It’s adorable. It’s wonderful. But I wonder if the Incarnation and Christmas are not really cute. This story captures a little of that for me.
The time of the story: my wife and I were finally planning a very, very delayed honeymoon — like a ten-year delay. We had arranged for our kids to stay with friends, everyone packed, everything ready. Then we get that phone call — the one you hope is a prank because it comes at 3:11 a.m. It is not a prank call.
We are told my father-in-law has had a heart attack. And we get the proverbial, “If you want to see your dad and grandpa, you should probably come as soon as possible.” So instead of going to Mexico — apparently one of the coolest places ever with our AmEx deal — we go to Philadelphia.
Before we board the plane, my brother-in-law says, “Before you get here, you should decide whether you want your kids to see Dad in the condition he’s in. That will determine where we go after the airport.”
We talk. We decide: yes, we want our kids to see their grandpa and have a chance to say goodbye.

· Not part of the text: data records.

Equation: L-hyoscyamine + 2-oxoglutarate + O2 = (6S)-6-hydroxyhyoscyamine + succinate + CO2
Left side:
- L-hyoscyamine [(S)-atropinium]: CHEBI:58164; formula C17H24NO3, charge 1; SMILES C[NH+]1[C@@H]2CC[C@H]1C[C@@H](OC(=O)[C@H](CO)c1ccccc1)C2
- 2-oxoglutarate [2-oxoglutarate(2−)]: CHEBI:16810; formula C5H4O5, charge -2; SMILES O=C([O-])CCC(=O)C(=O)[O-]
- O2 [dioxygen]: CHEBI:15379; formula O2, charge 0; SMILES O=O
Right side:
- (6S)-6-hydroxyhyoscyamine [(6S)-6-hydroxyhyoscyaminium]: CHEBI:57459; formula C17H24NO4, charge 1; SMILES C[NH+]1[C@H]2C[C@H](OC(=O)C(CO)c3ccccc3)C[C@@H]1[C@@H](O)C2
- succinate [succinate(2−)]: CHEBI:30031; formula C4H4O4, charge -2; SMILES O=C([O-])CCC(=O)[O-]
- CO2 [carbon dioxide]: CHEBI:16526; formula CO2, charge 0; SMILES O=C=O
Reaction SMILES (left to right): C[NH+]1[C@@H]2CC[C@H]1C[C@@H](OC(=O)[C@H](CO)C1=CC=CC=C1)C2.O=C([O-])CCC(=O)C(=O)[O-].O=O>>C[NH+]1[C@H]2C[C@H](OC(=O)C(CO)C3=CC=CC=C3)C[C@@H]1[C@@H](O)C2.O=C([O-])CCC(=O)[O-].O=C=O
Status: approved, chemically balanced.

Enzymes curated in Swiss-Prot (2 proteins, 2 organisms):
- Atropa belladonna (Belladonna) (Deadly nightshade): H6H (Q9XJ43; physiological direction left-to-right; experimental; PMID:39172701)
- Hyoscyamus niger (Black henbane): H6H (P24397; physiological direction left-to-right; by similarity)

Literature: PMID:2033047, PMID:16664866

Enzyme classification: EC 1.14.11.11, hyoscyamine (6S)-dioxygenase
Gene Ontology function: GO:0047998 hyoscyamine (6S)-dioxygenase activity
Cross-references: MetaCyc HYOSCYAMINE-6-DIOXYGENASE-RXN; KEGG R03812
Rhea entry RHEA:12629.
Cleft palate, cardiac defects, and mental retardation
KEGG disease H02394
Category: Congenital malformation

Cleft palate, cardiac defects, and mental retardation (CPCMR) is characterized by atrial or ventricular septal defects, cleft palate, and variable developmental delays and intellectual disability. It has been reported that deletions in MEIS2 can cause this disease. MEIS2 is a homeodomain-containing transcription factor of the TALE superfamily that has been proven important for development.

Genes
MEIS2 (Meis homeobox 2)

Classification
Human diseases in ICD-11 classification > 20 Developmental anomalies > Multiple developmental anomalies or syndromes > LD2F  Syndromes with multiple structural anomalies, without predominant body system involvement

Cross-references
ICD-11: LD2F.1Y
MeSH: C563414
OMIM: 600987

References
Louw JJ et al. MEIS2 involvement in cardiac development, cleft palate, and intellectual disability. Am J Med Genet A 167A:1142-6 (2015) doi:10.1002/ajmg.a.36989
Johansson S et al. Haploinsufficiency of MEIS2 is associated with orofacial clefting and learning disability. Am J Med Genet A 164A:1622-6 (2014) doi:10.1002/ajmg.a.36498
Douglas G et al. De novo missense variants in MEIS2 recapitulate the microdeletion phenotype of cardiac and palate abnormalities, developmental delay, intellectual disability and dysmorphic features. Am J Med Genet A 176:1845-1851 (2018) doi:10.1002/ajmg.a.40368
Organism: Bacillus pumilus SAFR-032
Source: RegPrecise 3
Regulator type: Transcription factor
Regulation mode: repressor
Size: 1 genes in 1 operons
Method: comparative genomics reconstruction; positions are relative to the first gene's start codon

Regulated operons:
- qodI. Site: TTATATCAATTGGTCTAT at -56 (score 5.2). Genes: qodI (BPUM_0236): Quercetin 2,3-dioxygenase.

Regulon: QdoR regulon
Biological process: Multidrug resistance
Effector: Quercetin; Fisetin; Tamarixetin; Galangin
Regulator family: TetR
Regulator locus tag: BPUM_0235
Regulog: QdoR - Bacillales
RHEA:74643: UMP(out) + CMP-N-acetyl-beta-neuraminate(in) = UMP(in) + CMP-N-acetyl-beta-neuraminate(out)

Left side:
- UMP [uridine 5'-monophosphate(2−)] (outside): CHEBI:57865; formula C9H11N2O9P, charge -2; SMILES O=c1ccn([C@@H]2O[C@H](COP(=O)([O-])[O-])[C@@H](O)[C@H]2O)c(=O)[nH]1
- CMP-N-acetyl-beta-neuraminate [CMP-N-acetyl-β-neuraminate(2−)] (inside): CHEBI:57812; formula C20H29N4O16P, charge -2; SMILES CC(=O)N[C@H]1[C@H]([C@H](O)[C@H](O)CO)O[C@](OP(=O)([O-])OC[C@H]2O[C@@H](n3ccc(N)nc3=O)[C@H](O)[C@@H]2O)(C(=O)[O-])C[C@@H]1O
Right side:
- UMP [uridine 5'-monophosphate(2−)] (inside): CHEBI:57865; formula C9H11N2O9P, charge -2; SMILES O=c1ccn([C@@H]2O[C@H](COP(=O)([O-])[O-])[C@@H](O)[C@H]2O)c(=O)[nH]1
- CMP-N-acetyl-beta-neuraminate [CMP-N-acetyl-β-neuraminate(2−)] (outside): CHEBI:57812; formula C20H29N4O16P, charge -2; SMILES CC(=O)N[C@H]1[C@H]([C@H](O)[C@H](O)CO)O[C@](OP(=O)([O-])OC[C@H]2O[C@@H](n3ccc(N)nc3=O)[C@H](O)[C@@H]2O)(C(=O)[O-])C[C@@H]1O
Reaction SMILES (left to right): O=C1C=CN([C@@H]2O[C@H](COP(=O)([O-])[O-])[C@@H](O)[C@H]2O)C(=O)N1.[H][C@@]1([C@H](O)[C@H](O)CO)O[C@](OP(=O)([O-])OC[C@H]2O[C@@H](N3C=CC(N)=NC3=O)[C@H](O)[C@@H]2O)(C(=O)[O-])C[C@H](O)[C@H]1NC(C)=O>>O=C1C=CN([C@@H]2O[C@H](COP(=O)([O-])[O-])[C@@H](O)[C@H]2O)C(=O)N1.[H][C@@]1([C@H](O)[C@H](O)CO)O[C@](OP(=O)([O-])OC[C@H]2O[C@@H](N3C=CC(N)=NC3=O)[C@H](O)[C@@H]2O)(C(=O)[O-])C[C@H](O)[C@H]1NC(C)=O
Status: approved, transport across a membrane, chemically balanced.

Enzymes curated in Swiss-Prot (3 proteins, 3 organisms):
- Homo sapiens (Human): SLC35A1, CMP-sialic acid transporter (P78382; experimental; PMID:12682060)
- Cricetulus griseus (Chinese hamster) (Cricetulus barabensis griseus): SLC35A1, CMP-sialic acid transporter (O08520; by similarity)
- Mus musculus (Mouse): Slc35a1, CMP-sialic acid transporter (Q61420; by similarity)

Literature: PMID:12682060
Reaction: ATP + Hydroxyacetone <-> ADP + Hydroxyacetone phosphate (SABIO-RK)

Citrobacter freundii: glycerone kinase (EC 2.7.1.29), dhaK (P45510). Source: Phosphoenolpyruvate- and ATP-dependent dihydroxyacetone kinases: covalent substrate-binding and kinetic mechanism (PMID 15476397).
  Hydroxyacetone + ATP => Hydroxyacetone phosphate + ADP; kcat/Km(Hydroxyacetone) 750 M^-1 s^-1, concentration(ATP) 0.001 M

They are ten and seven. We describe as best we can what they’ll see at the hospital, and that they’ll have about five minutes with him.
We go in — and you can imagine what that was like. Our kids are tender. They love this man. He was a beautiful guy. He used to have my son sit on his recliner every night before bed, tell him a little joke, then tap his chest and say, “You have a good heart. You have a really good heart.” Then my son would climb down and go to bed.
At the hospital I tell my kids, “You have about a minute left to say goodbye to Grandpa. So whatever you need to say, say it now.” They are awkward, tender, beautiful. My son Ian rubs my father-in-law’s forearm. Then I tell them: that’s it. You have to go. You can’t come back. You’ll be with your cousins.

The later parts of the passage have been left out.